Collected data entries:

============

# Rubinstein Taybi like Syndrome

Organism: Homo sapiens
Source: Rat Genome Database disease ontology annotations
Evidence codes: IAGP association of genotype and phenotype

Genes annotated directly (3):
- ASXL1 (ASXL transcriptional regulator 1): IAGP from ClinVar; IAGP from ClinVar PMID:16412590
- KMT2A (lysine methyltransferase 2A): IAGP from ClinVar
- KMT2D (lysine methyltransferase 2D): IAGP from ClinVar

Identifier: DOID:9005985
Parent terms: is a pterygium; is a Rubinstein-Taybi syndrome; is a syndrome
Organism: Candida albicans SC5314
Source: Gene Ontology annotations
Aspect: biological process
Evidence codes: IBA biological aspect of ancestor

Genes annotated directly (1):
- CAALFM_C303690WA (uncharacterized protein): involved in, IBA

GO term: basic amino acid transmembrane export from vacuole
The directed movement of basic amino acids out of the vacuole, across the vacuolar membrane.
Identifier: GO:0034488
Parent terms: is a amino acid transmembrane export from vacuole; is a vacuolar amino acid transmembrane transport; is a basic amino acid transmembrane transport
Organism: Homo sapiens
Source: Harmonizome dataset CTD Gene-Chemical Interactions
Set type: chemical
Association: gene-chemical associations by manual literature curation
Measurement: association by literature curation

Genes (7):
CALCA, CREB1, BDNF, NGF, CACNA1F, DRD2, FOS

Gene set: 3-Pyridinecarboxylic acid, 1,4-dihydro-2,6-dimethyl-5-nitro-4-(2-(trifluoromethyl)phenyl)-, Methyl ester
Link: http://ctdbase.org/detail.go?type=chem&acc=D001498
Organism: Mus musculus
Source: Mouse Genome Informatics, Mammalian Phenotype annotations of single-gene genotypes

Genes whose perturbation gives this phenotype (1):
- Lhcgr (luteinizing hormone/choriogonadotropin receptor): Lhcgr<tm1Hht>/Lhcgr<tm1Hht> PMID:15514086

Further genes annotated to more specific terms (18):
Abca1 Aire Epha1 Gata5 Grem2 Gt(ROSA)26Sor Htr3a Ido1 Kif1c Metrnl Pgr Relb Slc33a1 Sytl1 Tnfaip3 Trp63 Upk1a Wfdc15a

Phenotype: reproductive system inflammation
local accumulation of fluid, plasma proteins, and leukocytes in any of the reproductive organs
Identifier: MP:0002254
Parent terms: is a increased inflammatory response; is a abnormal reproductive system physiology
Child terms with annotated genes: ovary inflammation (3); testis inflammation (2); vaginal inflammation (2); epididymis inflammation (6); uterus inflammation (5); uterine cervix inflammation (1); seminal vesiculitis (1); preputial gland inflammation (2)
Organism: Caenorhabditis elegans
Source: WormBase anatomy annotations

Genes expressed here (35):
- arl-13 (ADP-ribosylation factor-like protein 13B): WBPaper00024444
- arl-6 (ADP-ribosylation factor-like protein 6): WBPaper00024444
- bas-1 (Aromatic-L-amino-acid decarboxylase): uncertain, WBPaper00024422
- bbs-5 (BBSome complex member bbs-5): WBPaper00013451
- ceh-13 (Homeobox protein ceh-13): WBPaper00005911
- che-13 (Intraflagellar transport protein che-13): WBPaper00005786
- che-2 (WD_REPEATS_REGION domain-containing protein): WBPaper00003761
- chn-1 (E3 ubiquitin-protein ligase CHIP): uncertain, WBPaper00006537
- cho-1 (High-affinity choline transporter 1): WBPaper00049020
- dmd-3 (Doublesex- and mab-3-related transcription factor dmd-3): WBPaper00031953
- eat-20 (Abnormal pharyngeal pumping eat-20): WBPaper00003907
- eff-1 (Protein kinase domain-containing protein): uncertain, WBPaper00005122
- egl-2 (Potassium voltage-gated channel protein eag): uncertain, WBPaper00003771
- flp-12 (FMRF-Like Peptide): uncertain, WBPaper00024197
- flp-17 (FMRF-Like Peptide): uncertain, WBPaper00024197
- flp-5 (GAKFIRF-amide): uncertain, WBPaper00024197
- hsp-43 (SHSP domain-containing protein): uncertain, WBPaper00004387
- ida-1 (Receptor-type tyrosine-protein phosphatase-like ida-1): WBPaper00004433
- ins-2 (putative insulin-like peptide beta-type 2): WBPaper00004623
- ldb-1 (LIM domain-binding protein 1;LIM interaction domain-containing protein): WBPaper00004360
- lov-1 (Location of vulva defective 1): WBPaper00003680
- mab-20 (Semaphorin-2A): WBPaper00003939
- mab-21 (Protein male abnormal 21): WBPaper00004801
- mab-23 (DM domain-containing protein mab-23): WBPaper00005463
- mab-3 (Protein male abnormal 3): WBPaper00004324
- mec-6 (Mechanosensory abnormality protein 6): WBPaper00005591
- nhr-22 (Nuclear hormone receptor family member nhr-22): uncertain, WBPaper00006194
- osm-5 (Intraflagellar transport protein 88 homolog): WBPaper00004603
- pkd-2 (Polycystin-2): WBPaper00003680; WBPaper00004854; WBPaper00031505
- rcan-1 (Calcipressin-like protein): uncertain, WBPaper00005829
- sop-3 (Mediator complex subunit 1;Mediator of RNA polymerase II transcription subunit 1.1): WBPaper00004616
- unc-103 (Cyclic nucleotide-binding domain-containing protein;Potassium voltage-gated channel unc-103): uncertain, WBPaper00027020
- unc-130 (Forkhead box protein unc-130): WBPaper00004380
- unc-17 (Vesicular acetylcholine transporter unc-17): WBPaper00049020
- unc-18 (Acetylcholine regulator unc-18): uncertain, WBPaper00028400

Genes expressed here: WBPaper00024175 (4):
bbs-1, bbs-2, bbs-8, osm-12

Genes expressed here: uncertain, WBPaper00013489 (13):
- AH6.3 (uncharacterized protein)
- aptf-4 (Transcription factor aptf-4)
- ceh-48 (One cut domain family member)
- ces-2 (Transcription factor ces-2)
- cwp-1 (uncharacterized protein)
- cwp-2 (uncharacterized protein)
- cwp-3 (Coexpressed With Polycystins)
- cwp-4 (Coexpressed With Polycystins)
- egl-46 (Transcription factor egl-46)
- hlh-10 (Helix-loop-helix protein 10)
- srw-140 (G-protein coupled receptors family 1 profile domain-containing protein)
- tbb-4 (Tubulin beta-4 chain)
- twk-9 (Potassium channel domain-containing protein;TWiK family of potassium channels protein 9)

Structure: R1AR
Post-embryonic cell of pedigree V5R.pppppaaa, male sensory rays, neuron, striated rootlet.
Identifier: WBbt:0004050
Synonyms: V5R.pppppaaa
Parent terms: is a post-embryonic cell; is a R1A; part of ray 1 right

============

> [WORK ITEM]
Your response should consist of the records, printed exactly.

> [RESPONSE AREA]
# Rubinstein Taybi like Syndrome

Organism: Homo sapiens
Source: Rat Genome Database disease ontology annotations
Evidence codes: IAGP association of genotype and phenotype

Genes annotated directly (3):
- ASXL1 (ASXL transcriptional regulator 1): IAGP from ClinVar; IAGP from ClinVar PMID:16412590
- KMT2A (lysine methyltransferase 2A): IAGP from ClinVar
- KMT2D (lysine methyltransferase 2D): IAGP from ClinVar

Identifier: DOID:9005985
Parent terms: is a pterygium; is a Rubinstein-Taybi syndrome; is a syndrome
Organism: Candida albicans SC5314
Source: Gene Ontology annotations
Aspect: biological process
Evidence codes: IBA biological aspect of ancestor

Genes annotated directly (1):
- CAALFM_C303690WA (uncharacterized protein): involved in, IBA

GO term: basic amino acid transmembrane export from vacuole
The directed movement of basic amino acids out of the vacuole, across the vacuolar membrane.
Identifier: GO:0034488
Parent terms: is a amino acid transmembrane export from vacuole; is a vacuolar amino acid transmembrane transport; is a basic amino acid transmembrane transport
Organism: Homo sapiens
Source: Harmonizome dataset CTD Gene-Chemical Interactions
Set type: chemical
Association: gene-chemical associations by manual literature curation
Measurement: association by literature curation

Genes (7):
CALCA, CREB1, BDNF, NGF, CACNA1F, DRD2, FOS

Gene set: 3-Pyridinecarboxylic acid, 1,4-dihydro-2,6-dimethyl-5-nitro-4-(2-(trifluoromethyl)phenyl)-, Methyl ester
Link: http://ctdbase.org/detail.go?type=chem&acc=D001498
Organism: Mus musculus
Source: Mouse Genome Informatics, Mammalian Phenotype annotations of single-gene genotypes

Genes whose perturbation gives this phenotype (1):
- Lhcgr (luteinizing hormone/choriogonadotropin receptor): Lhcgr<tm1Hht>/Lhcgr<tm1Hht> PMID:15514086

Further genes annotated to more specific terms (18):
Abca1 Aire Epha1 Gata5 Grem2 Gt(ROSA)26Sor Htr3a Ido1 Kif1c Metrnl Pgr Relb Slc33a1 Sytl1 Tnfaip3 Trp63 Upk1a Wfdc15a

Phenotype: reproductive system inflammation
local accumulation of fluid, plasma proteins, and leukocytes in any of the reproductive organs
Identifier: MP:0002254
Parent terms: is a increased inflammatory response; is a abnormal reproductive system physiology
Child terms with annotated genes: ovary inflammation (3); testis inflammation (2); vaginal inflammation (2); epididymis inflammation (6); uterus inflammation (5); uterine cervix inflammation (1); seminal vesiculitis (1); preputial gland inflammation (2)
Organism: Caenorhabditis elegans
Source: WormBase anatomy annotations

Genes expressed here (35):
- arl-13 (ADP-ribosylation factor-like protein 13B): WBPaper00024444
- arl-6 (ADP-ribosylation factor-like protein 6): WBPaper00024444
- bas-1 (Aromatic-L-amino-acid decarboxylase): uncertain, WBPaper00024422
- bbs-5 (BBSome complex member bbs-5): WBPaper00013451
- ceh-13 (Homeobox protein ceh-13): WBPaper00005911
- che-13 (Intraflagellar transport protein che-13): WBPaper00005786
- che-2 (WD_REPEATS_REGION domain-containing protein): WBPaper00003761
- chn-1 (E3 ubiquitin-protein ligase CHIP): uncertain, WBPaper00006537
- cho-1 (High-affinity choline transporter 1): WBPaper00049020
- dmd-3 (Doublesex- and mab-3-related transcription factor dmd-3): WBPaper00031953
- eat-20 (Abnormal pharyngeal pumping eat-20): WBPaper00003907
- eff-1 (Protein kinase domain-containing protein): uncertain, WBPaper00005122
- egl-2 (Potassium voltage-gated channel protein eag): uncertain, WBPaper00003771
- flp-12 (FMRF-Like Peptide): uncertain, WBPaper00024197
- flp-17 (FMRF-Like Peptide): uncertain, WBPaper00024197
- flp-5 (GAKFIRF-amide): uncertain, WBPaper00024197
- hsp-43 (SHSP domain-containing protein): uncertain, WBPaper00004387
- ida-1 (Receptor-type tyrosine-protein phosphatase-like ida-1): WBPaper00004433
- ins-2 (putative insulin-like peptide beta-type 2): WBPaper00004623
- ldb-1 (LIM domain-binding protein 1;LIM interaction domain-containing protein): WBPaper00004360
- lov-1 (Location of vulva defective 1): WBPaper00003680
- mab-20 (Semaphorin-2A): WBPaper00003939
- mab-21 (Protein male abnormal 21): WBPaper00004801
- mab-23 (DM domain-containing protein mab-23): WBPaper00005463
- mab-3 (Protein male abnormal 3): WBPaper00004324
- mec-6 (Mechanosensory abnormality protein 6): WBPaper00005591
- nhr-22 (Nuclear hormone receptor family member nhr-22): uncertain, WBPaper00006194
- osm-5 (Intraflagellar transport protein 88 homolog): WBPaper00004603
- pkd-2 (Polycystin-2): WBPaper00003680; WBPaper00004854; WBPaper00031505
- rcan-1 (Calcipressin-like protein): uncertain, WBPaper00005829
- sop-3 (Mediator complex subunit 1;Mediator of RNA polymerase II transcription subunit 1.1): WBPaper00004616
- unc-103 (Cyclic nucleotide-binding domain-containing protein;Potassium voltage-gated channel unc-103): uncertain, WBPaper00027020
- unc-130 (Forkhead box protein unc-130): WBPaper00004380
- unc-17 (Vesicular acetylcholine transporter unc-17): WBPaper00049020
- unc-18 (Acetylcholine regulator unc-18): uncertain, WBPaper00028400

Genes expressed here: WBPaper00024175 (4):
bbs-1, bbs-2, bbs-8, osm-12

Genes expressed here: uncertain, WBPaper00013489 (13):
- AH6.3 (uncharacterized protein)
- aptf-4 (Transcription factor aptf-4)
- ceh-48 (One cut domain family member)
- ces-2 (Transcription factor ces-2)
- cwp-1 (uncharacterized protein)
- cwp-2 (uncharacterized protein)
- cwp-3 (Coexpressed With Polycystins)
- cwp-4 (Coexpressed With Polycystins)
- egl-46 (Transcription factor egl-46)
- hlh-10 (Helix-loop-helix protein 10)
- srw-140 (G-protein coupled receptors family 1 profile domain-containing protein)
- tbb-4 (Tubulin beta-4 chain)
- twk-9 (Potassium channel domain-containing protein;TWiK family of potassium channels protein 9)

Structure: R1AR
Post-embryonic cell of pedigree V5R.pppppaaa, male sensory rays, neuron, striated rootlet.
Identifier: WBbt:0004050
Synonyms: V5R.pppppaaa
Parent terms: is a post-embryonic cell; is a R1A; part of ray 1 right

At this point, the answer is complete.